A history of the quintessential video band, from its New Romantic roots to the nostalgia circuit.
Duran Duran came together in the late 1970s when the band mates were still teenagers, enchanted by Roxy Music’s musical and sartorial style, Chic’s disco-funk, and the nascent British synth-pop movement. Soon they became the house band at the Rum Runner, a dance club that was Birmingham’s answer to London’s New Romantic ground zero, the Blitz. Once singer Simon Le Bon arrived with a notebook stuffed with abstract, earnest lyrics, they developed a formula that got them halfway toward being the dominant dance-pop act of the early 1980s.
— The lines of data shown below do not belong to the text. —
Further reactions
Demethylmenaquinol => Menaquinol. Demethylmenaquinol + S-Adenosyl-L-methionine <=> Menaquinol + S-Adenosyl-L-homocysteine (R09736, EC 2.1.1.163). Catalysed by demethylmenaquinone methyltransferase / 2-methoxy-6-polyprenyl-1,4-benzoquinol methylase: LHA26_09935.
Coproporphyrin III => Fe-coproporphyrin III. Fe-coproporphyrin III + 2 H+ <=> Coproporphyrin III + Fe2+ (R11329, EC 4.99.1.9). Catalysed by protoporphyrin/coproporphyrin ferrochelatase: hemH.
D-Fructose 6-phosphate => D-Mannose 6-phosphate. D-Mannose 6-phosphate <=> D-Fructose 6-phosphate (R00772, EC 5.3.1.8). Catalysed by mannose-6-phosphate isomerase: LHA26_03860.
Glycine => 5-Aminolevulinate. Succinyl-CoA + Glycine <=> 5-Aminolevulinate + CoA + CO2 (R00830, EC 2.3.1.37). Catalysed by 5-aminolevulinate synthase: hemA (LHA26_13545).
D-Glucose 1-phosphate => UDP-glucose. UTP + D-Glucose 1-phosphate <=> Diphosphate + UDP-glucose (R00289, EC 2.7.7.9). Catalysed by UTP--glucose-1-phosphate uridylyltransferase: galU (LHA26_07835).
UDP-glucose => UDP-glucuronate. UDP-glucose + H2O + 2 NAD+ <=> UDP-glucuronate + 2 NADH + 2 H+ (R00286, EC 1.1.1.22). Catalysed by UDPglucose 6-dehydrogenase: LHA26_12605.
L-Gulonate => L-Gulono-1,4-lactone. L-Gulono-1,4-lactone + H2O <=> L-Gulonate (R02933, EC 3.1.1.17). Catalysed by gluconolactonase: LHA26_18650.
8-Amino-7-(carboxyamino)nonanoate => Dethiobiotin. 8-Amino-7-(carboxyamino)nonanoate + ATP <=> Dethiobiotin + ADP + Orthophosphate (R12934, EC 6.3.3.3). Catalysed by dethiobiotin synthetase: LHA26_12655, bioD.
Chorismate => 4-Amino-4-deoxychorismate. Chorismate + L-Glutamine <=> 4-Amino-4-deoxychorismate + L-Glutamate (R01716, EC 2.6.1.85). Catalysed by para-aminobenzoate synthetase / 4-amino-4-deoxychorismate lyase: pabB (LHA26_06775).
4-Amino-4-deoxychorismate => 4-Aminobenzoate. 4-Amino-4-deoxychorismate <=> 4-Aminobenzoate + Pyruvate (R05553, EC 4.1.3.38). Catalysed by para-aminobenzoate synthetase / 4-amino-4-deoxychorismate lyase: pabB.
Phylloquinone => Phylloquinol. Phylloquinone + NADH + H+ <=> Phylloquinol + NAD+ (R03816, EC 1.6.5.2). Catalysed by NAD(P)H dehydrogenase (quinone): LHA26_03495, LHA26_05480; NAD(P)H dehydrogenase (quinone): wrbA (LHA26_13015); NAD(P)H dehydrogenase (quinone): LHA26_14770.
Heme => Heme O. Heme + H2O + trans,trans-Farnesyl diphosphate <=> Heme O + Diphosphate (R07411, EC 2.5.1.141). Catalysed by heme o synthase: LHA26_10860.
Heme O => Heme A. Heme O + H2O + 2 Acceptor <=> Heme A + 2 Reduced acceptor (R07412, EC 1.17.99.9). Catalysed by heme a synthase: LHA26_11275.
GTP => 7,8-Dihydroneopterin 3'-triphosphate. GTP + H2O <=> 7,8-Dihydroneopterin 3'-triphosphate + Formate (R00424, EC 3.5.4.16). Catalysed by GTP cyclohydrolase IA: folE.
4-Methyl-5-(2-phosphooxyethyl)thiazole + 4-Amino-5-hydroxymethyl-2-methylpyrimidine diphosphate => Thiamin monophosphate. 4-Amino-5-hydroxymethyl-2-methylpyrimidine diphosphate + 4-Methyl-5-(2-phosphooxyethyl)thiazole <=> Diphosphate + Thiamin monophosphate (R03223, EC 2.5.1.3). Catalysed by thiamine-phosphate pyrophosphorylase: thiE.
Menaquinone => Menaquinol. Menaquinone + H+ + NADH <=> Menaquinol + NAD+ (R02964, EC 1.6.5.2). Catalysed by NAD(P)H dehydrogenase (quinone): LHA26_03495, LHA26_05480; NAD(P)H dehydrogenase (quinone): wrbA; NAD(P)H dehydrogenase (quinone): LHA26_14770.
NAD+ => NADP+. ATP + NAD+ <=> ADP + NADP+ (R00104, EC 2.7.1.23). Catalysed by NAD+ kinase: LHA26_00810.
Dihydrofolate <=> Folate. Dihydrofolate + NAD+ <=> Folate + NADH + H+ (R02235, EC 1.5.1.3). Catalysed by dihydrofolate reductase: LHA26_08430.
Folate => Tetrahydrofolate. Tetrahydrofolate + 2 NAD+ <=> Folate + 2 NADH + 2 H+ (R00937, EC 1.5.1.3). Catalysed by dihydrofolate reductase: LHA26_08430.
Tetrahydrofolate <=> THF-L-glutamate. ATP + Tetrahydrofolate + L-Glutamate <=> ADP + Orthophosphate + THF-L-glutamate (R00942, EC 6.3.2.17). Catalysed by dihydrofolate synthase / folylpolyglutamate synthase: LHA26_12830.
Folate => Tetrahydrofolate. Tetrahydrofolate + 2 NADP+ <=> Folate + 2 NADPH + 2 H+ (R00940, EC 1.5.1.3). Catalysed by dihydrofolate reductase: LHA26_08430.
Dihydrofolate <=> Folate. Dihydrofolate + NADP+ <=> Folate + NADPH + H+ (R02236, EC 1.5.1.3). Catalysed by dihydrofolate reductase: LHA26_08430.
UDP-glucuronate <=> UDP-D-galacturonate (R01385, EC 5.1.3.6). Catalysed by UDP-glucuronate 4-epimerase: LHA26_15110.
4-Amino-5-hydroxymethyl-2-methylpyrimidine => 4-Amino-2-methyl-5-(phosphooxymethyl)pyrimidine. ATP + 4-Amino-5-hydroxymethyl-2-methylpyrimidine <=> ADP + 4-Amino-2-methyl-5-(phosphooxymethyl)pyrimidine (R03471, EC 2.7.1.49). Catalysed by hydroxymethylpyrimidine/phosphomethylpyrimidine kinase: thiD.
Enzyme N6-(dihydrolipoyl)lysine <=> Enzyme N6-(lipoyl)lysine. Enzyme N6-(dihydrolipoyl)lysine + NAD+ <=> Enzyme N6-(lipoyl)lysine + NADH + H+ (R07618, EC 1.8.1.4). Catalysed by dihydrolipoyl dehydrogenase: LHA26_02010, lpdA (LHA26_03760), lpdA (LHA26_10955).
L-Methionine => S-Adenosyl-L-methionine. Orthophosphate + Diphosphate + S-Adenosyl-L-methionine <=> ATP + L-Methionine + H2O (R00177, EC 2.5.1.6). Catalysed by S-adenosylmethionine synthetase: metK (LHA26_05195).
Nicotinate => Nicotinate D-ribonucleotide. Nicotinate D-ribonucleotide + Diphosphate + ADP + Orthophosphate <=> Nicotinate + 5-Phospho-alpha-D-ribose 1-diphosphate + ATP + H2O + H+ (R01724, EC 6.3.4.21). Catalysed by nicotinate phosphoribosyltransferase: pncB (LHA26_12375).
Cob(I)alamin => Cobamide coenzyme. ATP + Cob(I)alamin <=> Triphosphate + Cobamide coenzyme (R01492, EC 2.5.1.17). Catalysed by cob(I)alamin adenosyltransferase: LHA26_07030; cob(I)alamin adenosyltransferase: cobO.
3-(4-Hydroxyphenyl)pyruvate => Homogentisate. 3-(4-Hydroxyphenyl)pyruvate + Oxygen <=> Homogentisate + CO2 (R02521, EC 1.13.11.27). Catalysed by 4-hydroxyphenylpyruvate dioxygenase: hppD (LHA26_10335).
L-Cysteine => [Enzyme]-S-sulfanylcysteine. [Enzyme]-cysteine + L-Cysteine <=> [Enzyme]-S-sulfanylcysteine + L-Alanine (R07460, EC 2.8.1.7). Catalysed by cysteine desulfurase: LHA26_11205, LHA26_11210.
Reduced FMN => Dimethylbenzimidazole. Reduced FMN + Oxygen <=> Dimethylbenzimidazole + D-Erythrose 4-phosphate + H2O (R09083, EC 1.13.11.79). Catalysed by 5,6-dimethylbenzimidazole synthase: bluB (LHA26_14895).
7,8-Dihydrobiopterin => Tetrahydrobiopterin. Tetrahydrobiopterin + NADP+ <=> 7,8-Dihydrobiopterin + NADPH + H+ (R11765, EC 1.5.1.3). Catalysed by dihydrofolate reductase: LHA26_08430.
THF-polyglutamate <=> THF-polyglutamate. ATP + THF-polyglutamate(n) + L-Glutamate <=> ADP + Orthophosphate + THF-polyglutamate(n+1) (R04241, EC 6.3.2.17). Catalysed by dihydrofolate synthase / folylpolyglutamate synthase: LHA26_12830.

Name of this pathway: Biosynthesis of cofactors - Sphingomonas morindae
KEGG pathway smor01240

Modules complete in this genome
Adenine ribonucleotide biosynthesis, IMP => ADP,ATP (M00049)
Pyrimidine ribonucleotide biosynthesis, UMP => UDP/UTP,CDP/CTP (M00052)
NAD biosynthesis, aspartate => quinolinate => NAD (M00115)
Glutathione biosynthesis, glutamate => glutathione (M00118)
Coenzyme A biosynthesis, pantothenate => CoA (M00120)
Biotin biosynthesis, pimeloyl-ACP/CoA => biotin (M00123)
Lipoic acid biosynthesis, plants and bacteria, octanoyl-ACP => dihydrolipoyl-E2/H (M00881)
Molybdenum cofactor biosynthesis, GTP => molybdenum cofactor (M00880)
Cobalamin biosynthesis, aerobic, uroporphyrinogen III => precorrin 2 => cobyrinate a,c-diamide (M00925)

The other main factor, of course, was MTV. Informed that the new cable channel was tired of rote performance videos, the band delivered ambitious clips filmed in far-flung locales (“Hungry Like the Wolf” in Sri Lanka, “Rio” in Antigua) and became superstars. Multiplatinum success brought them mansions and a glamorous social circle; keyboardist Nick Rhodes became close friends with Andy Warhol. But it also delivered a harsh backlash and cocaine habits that left the band in disarray for years to come. Veteran rock biographer Davis, best known for his 1985 Led Zeppelin biography, Hammer of the Gods, cobbled this book from interviews for a band autobiography that never came together. While he delivers some interesting details about band gossip and chart action, he rarely comes off as enthusiastic about his subject. Aside from some insights into the band’s early songs and perfunctory attempts to braid the band’s rise with Thatcherism, he's content to chronicle record releases, tours, breakups, and rehab stints, only more speedily after the band’s mid-’80s peak. If the band’s music deserves a critical reassessment, Davis isn’t interested in exploring the matter.
A disappointingly bloodless bio of a band all but defined by flash, color, and the “fervor” of their devoted fans.